Architecture Comparison
| Feature | Apache | Nginx |
|---|---|---|
| Model | Process/thread per connection | Event-driven, async |
| Memory per connection | ~10 MB | ~2.5 KB |
| Static files | Good | Excellent |
| Dynamic content | mod_php built-in | Proxy to PHP-FPM |
| .htaccess | Yes (per-directory config) | No (config only) |
| Config reload | Graceful restart | Zero-downtime reload |
| Module system | Dynamic loading | Compiled or dynamic |
When to Choose Apache
- Shared hosting — .htaccess allows per-directory overrides without server restart
- mod_php — simplest PHP integration (no separate FPM process)

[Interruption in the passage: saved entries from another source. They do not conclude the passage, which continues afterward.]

222. Fatty Acid Beta Oxidation (C20:4->C20:5), Peroxisomal
   O2 + 5,8,11,14-Eicosatetraenoyl Coenzyme A -> H2O2 + 2,5,8,11,14-Eicosapentaenoyl Coenzyme A  (peroxisome)
   Genes: ACOX1
   Evidence: PMID 18536048, 17458872

223. Fatty Acid Beta Oxidation (C20:5->C18:4), Peroxisomal
   CoA + H2O + NAD+ + 2,5,8,11,14-Eicosapentaenoyl Coenzyme A -> acetyl-CoA + H+ + NADH + 3,6,9,12-Octadecatetraenoyl Coenzyme A  (peroxisome)
   Genes: ACAA1 and EHHADH and HSD17B4
   Evidence: PMID 20064629

224. Isomerization (C18:4), Peroxisomal
   3,6,9,12-Octadecatetraenoyl Coenzyme A -> 2,6,9,12-Octadecatetraenoyl Coenzyme A  (peroxisome)
   Genes: EHHADH or ECI2
   Evidence: PMID 1495956, 2303409, 10419495, 3582650

225. Fatty Acid Beta Oxidation (C18:4->C16:3), Peroxisomal
   CoA + H2O + NAD+ + 2,6,9,12-Octadecatetraenoyl Coenzyme A -> acetyl-CoA + H+ + NADH + 4,7,10-Hexadecatrienoyl Coenzyme A  (peroxisome)
   Genes: ACAA1 and EHHADH and HSD17B4
   Evidence: PMID 20064629

226. Fatty Acid Beta Oxidation (C16:3->C16:4), Peroxisomal
   O2 + 4,7,10-Hexadecatrienoyl Coenzyme A -> H2O2 + 2,4,7,10-Hexadecatetraenoyl Coenzyme A  (peroxisome)
   Genes: ACOX1
   Evidence: PMID 18536048, 17458872

227. Fatty Acid Beta Oxidation (C16:4->C16:3), Peroxisomal
   H+ + NADPH + 2,4,7,10-Hexadecatetraenoyl Coenzyme A -> NADP+ + 3,7,10-Hexadecatrienoyl Coenzyme A  (peroxisome)
   Genes: DECR2
   Evidence: PMID 11514237

228. Isomerization (C16:3), Peroxisomal
   3,7,10-Hexadecatrienoyl Coenzyme A -> 2,7,10-Hexadecatrienoyl Coenzyme A  (peroxisome)
   Genes: EHHADH or ECI2
   Evidence: PMID 1495956, 2303409, 10419495, 3582650

229. Fatty Acid Beta Oxidation (C16:3->C14:2), Peroxisomal
   CoA + H2O + NAD+ + 2,7,10-Hexadecatrienoyl Coenzyme A -> acetyl-CoA + H+ + NADH + 5,8-Tetradecadienoyl Coenzyme A  (peroxisome)
   Genes: ACAA1 and EHHADH and HSD17B4
   Evidence: PMID 20558530

230. Fatty Acid Beta Oxidation (C14:2->C12:2), Peroxisomal
   CoA + H2O + NAD+ + O2 + 5,8-Tetradecadienoyl Coenzyme A -> acetyl-CoA + H+ + H2O2 + NADH + 3,6-Dodecadienoyl Coenzyme A  (peroxisome)
   Genes: ACAA1 and EHHADH and HSD17B4 and ACOX1
   Evidence: PMID 20558530

231. Isomerization (C12:2), Peroxisomal
   3,6-Dodecadienoyl Coenzyme A -> 2,6-Dodecadienoyl Coenzyme A  (peroxisome)
   Genes: EHHADH or ECI2
   Evidence: PMID 1495956, 2303409, 10419495, 3582650

232. Fatty Acid Beta Oxidation (C12:2->C10:1), Peroxisomal
   CoA + H2O + NAD+ + 2,6-Dodecadienoyl Coenzyme A -> 4-cis-decenoyl-CoA + acetyl-CoA + H+ + NADH  (peroxisome)
   Genes: ACAA1 and EHHADH and HSD17B4
   Evidence: PMID 20558530

233. RE1519X, EC 1.3.99.13
   4-cis-decenoyl-CoA + FAD -> 2-trans-4-cis-decadienoyl-CoA + FADH2  (peroxisome)
   Genes: ACOX3 or ACOX1
   Evidence: PMID 10407780, 11356167, 8973539

234. Fatty Acid Beta Oxidation (C10:2->C10:1), Peroxisomal
   2-trans-4-cis-decadienoyl-CoA + H+ + NADPH -> NADP+ + trans-3-decenoyl-CoA  (peroxisome)
   Genes: DECR2
   Evidence: PMID 11514237

235. Fatty Acid Beta Oxidation (C10:1->C10:2), Peroxisomal
   4-cis-decenoyl-CoA + O2 -> 2-trans-4-cis-decadienoyl-CoA + H2O2  (peroxisome)
   Genes: ACOX1
   Evidence: PMID 18536048, 17458872

236. Beta Oxidation of Long Chain Fatty Acid, EC 4.2.1.74
   (6Z,9Z,12Z,15Z,18Z,21Z)-tetracosahexaenoyl-CoA + CoA + H2O + NAD+ + O2 -> (4Z,7Z,10Z,13Z,16Z,19Z)-docosahexaenoyl-CoA + acetyl-CoA + H+ + H2O2 + NADH  (peroxisome)
   Genes: (ACAA1 and HSD17B4 and ACOX1) or (ACAA1 and EHHADH and ACOX1)

237. Beta Oxidation of Long Chain Fatty Acid, EC 4.2.1.74
   (4Z,7Z,10Z,13Z,16Z,19Z)-docosahexaenoyl-CoA + CoA + H2O + NAD+ -> acetyl-CoA + H+ + NADH + (5Z,8Z,11Z,14Z,17Z)-eicosapentaenoyl-CoA  (peroxisome)
   Genes: (ACAA1 and HSD17B4 and ACOX1) or (ACAA1 and EHHADH and ACOX1)

238. Beta Oxidation of Long Chain Fatty Acid, EC 4.2.1.74
   CoA + H2O + hexacosanoyl-CoA + NAD+ + O2 -> acetyl-CoA + H+ + H2O2 + NADH + tetracosanoyl-CoA  (peroxisome)
   Genes: (ACAA1 and HSD17B4 and ACOX1) or (ACAA1 and EHHADH and ACOX1)

239. Beta Oxidation of Long Chain Fatty Acid, EC 4.2.1.74
   2 CoA + 2 H2O + 2 NAD+ + 2 O2 + tetracosanoyl-CoA -> 2 acetyl-CoA + eicosanoyl-CoA + 2 H+ + 2 H2O2 + 2 NADH  (peroxisome)
   Genes: (ACAA1 and HSD17B4 and ACOX1) or (ACAA1 and EHHADH and ACOX1)

240. Beta Oxidation of Long Chain Fatty Acid, EC 4.2.1.74
   CoA + eicosanoyl-CoA + H2O + NAD+ + O2 -> acetyl-CoA + H+ + H2O2 + NADH + stearoyl-CoA  (peroxisome)
   Genes: (ACAA1 and HSD17B4 and ACOX1) or (ACAA1 and EHHADH and ACOX1)

241. Beta Oxidation of Long Chain Fatty Acid, EC 2.3.1.16
   CoA + H2O + NAD+ + O2 + stearoyl-CoA -> acetyl-CoA + H+ + H2O2 + NADH + palmitoyl-CoA  (peroxisome)
   Genes: (ACAA1 and HSD17B4 and ACOX1) or (ACAA1 and EHHADH and ACOX1)

242. Beta Oxidation of Long Chain Fatty Acid, EC 4.2.1.74
   4 CoA + 4 H2O + 4 NAD+ + 4 O2 + palmitoyl-CoA -> 4 acetyl-CoA + 4 H+ + 4 H2O2 + 4 NADH + octanoyl-CoA  (peroxisome)
   Genes: (ACAA1 and HSD17B4 and ACOX1) or (ACAA1 and EHHADH and ACOX1)

243. Palmitoyl Coenzyme A:L-Carnitine O-Palmitoyltransferase, EC 2.3.1.21
   L-carnitine + palmitoyl-CoA <-> CoA + L-palmitoylcarnitine  (peroxisome)
   Genes: CPT1A and CPT2
   Evidence: PMID 1735445, 1988962, 2355017, 6361812, 7892212

244. Fatty Acid Beta Oxidation (C16->C14), Peroxisomal
   CoA + H2O + NAD+ + O2 + palmitoyl-CoA -> acetyl-CoA + H+ + H2O2 + myristoyl-CoA + NADH  (peroxisome)
   Genes: ACAA1 and EHHADH and HSD17B4 and ACOX1
   Evidence: PMID 11411544, 7876265

245. Fatty Acid Beta Oxidation (C14->C12), Peroxisomal
   CoA + H2O + myristoyl-CoA + NAD+ + O2 -> acetyl-CoA + H+ + H2O2 + lauroyl-CoA + NADH  (peroxisome)
   Genes: ACAA1 and EHHADH and HSD17B4 and ACOX1
   Evidence: PMID 11411544

246. Fatty Acid Beta Oxidation (C12->C10), Peroxisomal
   CoA + H2O + lauroyl-CoA + NAD+ + O2 -> acetyl-CoA + decanoyl-CoA + H+ + H2O2 + NADH  (peroxisome)
   Genes: ACAA1 and EHHADH and HSD17B4 and ACOX1
   Evidence: PMID 11411544

247. Fatty Acid Beta Oxidation (C10->C8), Peroxisomal
   CoA + decanoyl-CoA + H2O + NAD+ + O2 -> acetyl-CoA + H+ + H2O2 + NADH + octanoyl-CoA  (peroxisome)
   Genes: ACAA1 and EHHADH and HSD17B4 and ACOX1
   Evidence: PMID 11411544

248. Fatty Acid Beta Oxidation (C24->C22), Peroxisomal
   CoA + H2O + NAD+ + O2 + tetracosanoyl-CoA -> acetyl-CoA + docosanoyl-CoA + H+ + H2O2 + NADH  (peroxisome)
   Genes: ACAA1 and EHHADH and HSD17B4 and ACOX1
   Evidence: PMID 2117919

249. Fatty Acid Beta Oxidation (C22->C20), Peroxisomal
   CoA + docosanoyl-CoA + H2O + NAD+ + O2 -> acetyl-CoA + eicosanoyl-CoA + H+ + H2O2 + NADH  (peroxisome)
   Genes: ACAA1 and EHHADH and HSD17B4 and ACOX1
   Evidence: PMID 11124748

250. Heptadecanoate Transport into the Mitochondria, EC 1.1.1.88
   heptadecanoylcarnitine [cytosol] <-> heptadecanoylcarnitine [mitochondria]
   Genes: SLC25A20
   Evidence: PMID 14598172

251. Lecithin-Cholesterol Acyltransferase, EC 2.3.1.43
   cholesterol + PC-LD pool -> cholesterol-ester pool + 2-lysolecithin pool  (extracellular)
   Genes: LCAT
   Evidence: PMID 11435418, 11966470

252. Transport into the Mitochondria (Carnitine), EC 4.4.1.5
   (6Z,9Z)-octadecadienoylcarnitine [cytosol] <-> (6Z,9Z)-octadecadienoylcarnitine [mitochondria]
   Genes: SLC25A20

253. Transport into the Mitochondria (Carnitine)
   linoleic-carnitine [cytosol] <-> linoleic-carnitine [mitochondria]
   Genes: SLC25A20

254. Transport into the Mitochondria (Carnitine)
   gamma-linolenoylcarnitine [cytosol] <-> gamma-linolenoylcarnitine [mitochondria]
   Genes: SLC25A20

255. Transport into the Cytosol from Peroxisome (Carnitine)
   O-propanoylcarnitine [peroxisome] -> O-propanoylcarnitine [cytosol]
   Evidence: PMID 7654220

256. Transport into the Mitochondria from Cytosol (Carnitine)
   O-propanoylcarnitine [cytosol] <-> O-propanoylcarnitine [mitochondria]
   Genes: SLC25A20
   Evidence: PMID 7654220

257. Pentadecanoate Transport into the Mitochondria, EC 4.2.1.17
   pentadecanoylcarnitine [cytosol] <-> pentadecanoylcarnitine [mitochondria]
   Genes: SLC25A20
   Evidence: PMID 14598172

258. Transport into the Mitochondria (Carnitine), EC 2.4.99.7
   (6Z,9Z,12Z,15Z)-octadecatetraenoylcarnitine [cytosol] <-> (6Z,9Z,12Z,15Z)-octadecatetraenoylcarnitine [mitochondria]
   Genes: SLC25A20

259. Transport into the Mitochondria (Carnitine)
   (9Z,12Z,15Z,18Z,21Z)-tetracosapentaenoylcarnitine [cytosol] <-> (9Z,12Z,15Z,18Z,21Z)-tetracosapentaenoylcarnitine [mitochondria]
   Genes: SLC25A20

260. Transport into the Mitochondria (Carnitine), EC 3.6.1.15
   (6Z,9Z,12Z,15Z,18Z)-tetracosapentaenoylcarnitine [cytosol] <-> (6Z,9Z,12Z,15Z,18Z)-tetracosapentaenoylcarnitine [mitochondria]
   Genes: SLC25A20

261. Transport into the Mitochondria (Carnitine)
   (9Z,12Z,15Z,18Z)-tetracosatetraenoylcarnitine [cytosol] <-> (9Z,12Z,15Z,18Z)-tetracosatetraenoylcarnitine [mitochondria]
   Genes: SLC25A20

262. Transport into the Mitochondria (Carnitine), EC 1.11.1.7
   (5Z,8Z,11Z,14Z,17Z)-eicosapentaenoylcarnitine [cytosol] <-> (5Z,8Z,11Z,14Z,17Z)-eicosapentaenoylcarnitine [mitochondria]
   Genes: SLC25A20

263. Transport into the Mitochondria (Carnitine), EC 2.7.1.28
   tetradecenoylcarnitine(5) [cytosol] <-> tetradecenoylcarnitine(5) [mitochondria]
   Genes: SLC25A20

264. Palmitoyl Coenzyme A:L-Carnitine O-Palmitoyltransferase, EC 2.3.1.21
   L-carnitine + linoleoyl-CoA -> CoA + linoleic-carnitine  (peroxisome)
   Genes: CPT1A and CPT2
   Evidence: PMID 1735445, 1988962, 2355017, 6361812, 7892212

265. Long-Chain-Fatty-Acid---Coa Ligase, EC 6.2.1.3
   ATP + CoA + palmitolate -> AMP + PPi + (2E)-hexadecenoyl-CoA  (endoplasmic reticulum)
   Genes: ACSL4 or ACSL3 or ACSBG2 or SLC27A2 or ACSL1 or ACSL6 or ACSL5
   Evidence: PMID 8584017

266. Long-Chain-Fatty-Acid---Coa Ligase, EC 6.2.1.3
   ATP + CoA + palmitolate -> AMP + PPi + (2E)-hexadecenoyl-CoA  (cytosol)
   Genes: ACSL4 or ACSL3 or ACSBG2 or SLC27A2 or ACSL1 or ACSL6 or ACSL5
   Evidence: PMID 8584017

267. Long-Chain-Fatty-Acid---Coa Ligase, EC 6.2.1.3
   ATP + CoA + 8 H+ + stearidonic acid -> AMP + PPi + stearoyl-CoA  (endoplasmic reticulum)
   Genes: ACSL4 or ACSL3 or ACSBG2 or SLC27A2 or ACSL1 or ACSL6 or ACSL5
   Evidence: PMID 8584017

268. Long-Chain-Fatty-Acid---Coa Ligase, EC 6.2.1.3
   ATP + CoA + linolenate -> AMP + gamma-linolenoyl-CoA + PPi  (endoplasmic reticulum)
   Genes: ACSL4 or ACSL3 or ACSBG2 or SLC27A2 or ACSL1 or ACSL6 or ACSL5
   Evidence: PMID 8584017

269. Long-Chain-Acyl Coenzyme A Dehydrogenase, EC 2.3.1.86
   3-oxooleoyl-CoA + CoA -> acetyl-CoA + palmitoleoyl-CoA  (mitochondria)
   Genes: (HADHB and ACAA2) or (ACAA1 and HADHB)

- .htaccess-dependent apps — WordPress, Laravel with
public/.htaccess - Legacy applications — specifically designed for Apache features
When to Choose Nginx
- High traffic — handles 10x more concurrent connections
- Reverse proxy — designed for proxying to backends
- Static files — significantly faster file serving
- Microservices — better load balancing capabilities
- Memory-constrained VPS — much lower memory overhead
Performance Under Load
| Concurrent Connections | Apache Memory | Nginx Memory |
|---|---|---|
| 100 | ~1 GB | ~25 MB |
| 1,000 | ~10 GB | ~250 MB |
| 10,000 | Fails | ~2.5 GB |
Migration Cheat Sheet
.htaccess to Nginx
# Apache .htaccess
RewriteEngine On
RewriteCond %{REQUEST_FILENAME} !-f
RewriteCond %{REQUEST_FILENAME} !-d
RewriteRule ^(.*)$ index.php/$1 [L]
# Nginx equivalent
location / {
try_files $uri $uri/ /index.php$is_args$args;
}
Common Conversions
| Apache | Nginx |
|---|---|
DocumentRoot /var/www/html |
root /var/www/html; |
DirectoryIndex index.php |
index index.php; |
ErrorDocument 404 /404.html |
error_page 404 /404.html; |
Header set X-Frame-Options DENY |
add_header X-Frame-Options DENY; |
Deny from all |
deny all; |
Our Recommendation
For new projects on Kazepute, Nginx is almost always the better choice. It uses less RAM (important on VPS), handles more connections, and the event-driven model is better suited to modern web architectures.
Choose Apache only if you have a specific need for .htaccess or mod_php.
Tip You can also run both — Nginx as a reverse proxy in front of Apache. This gives you Nginx's static file serving and SSL termination with Apache's .htaccess support.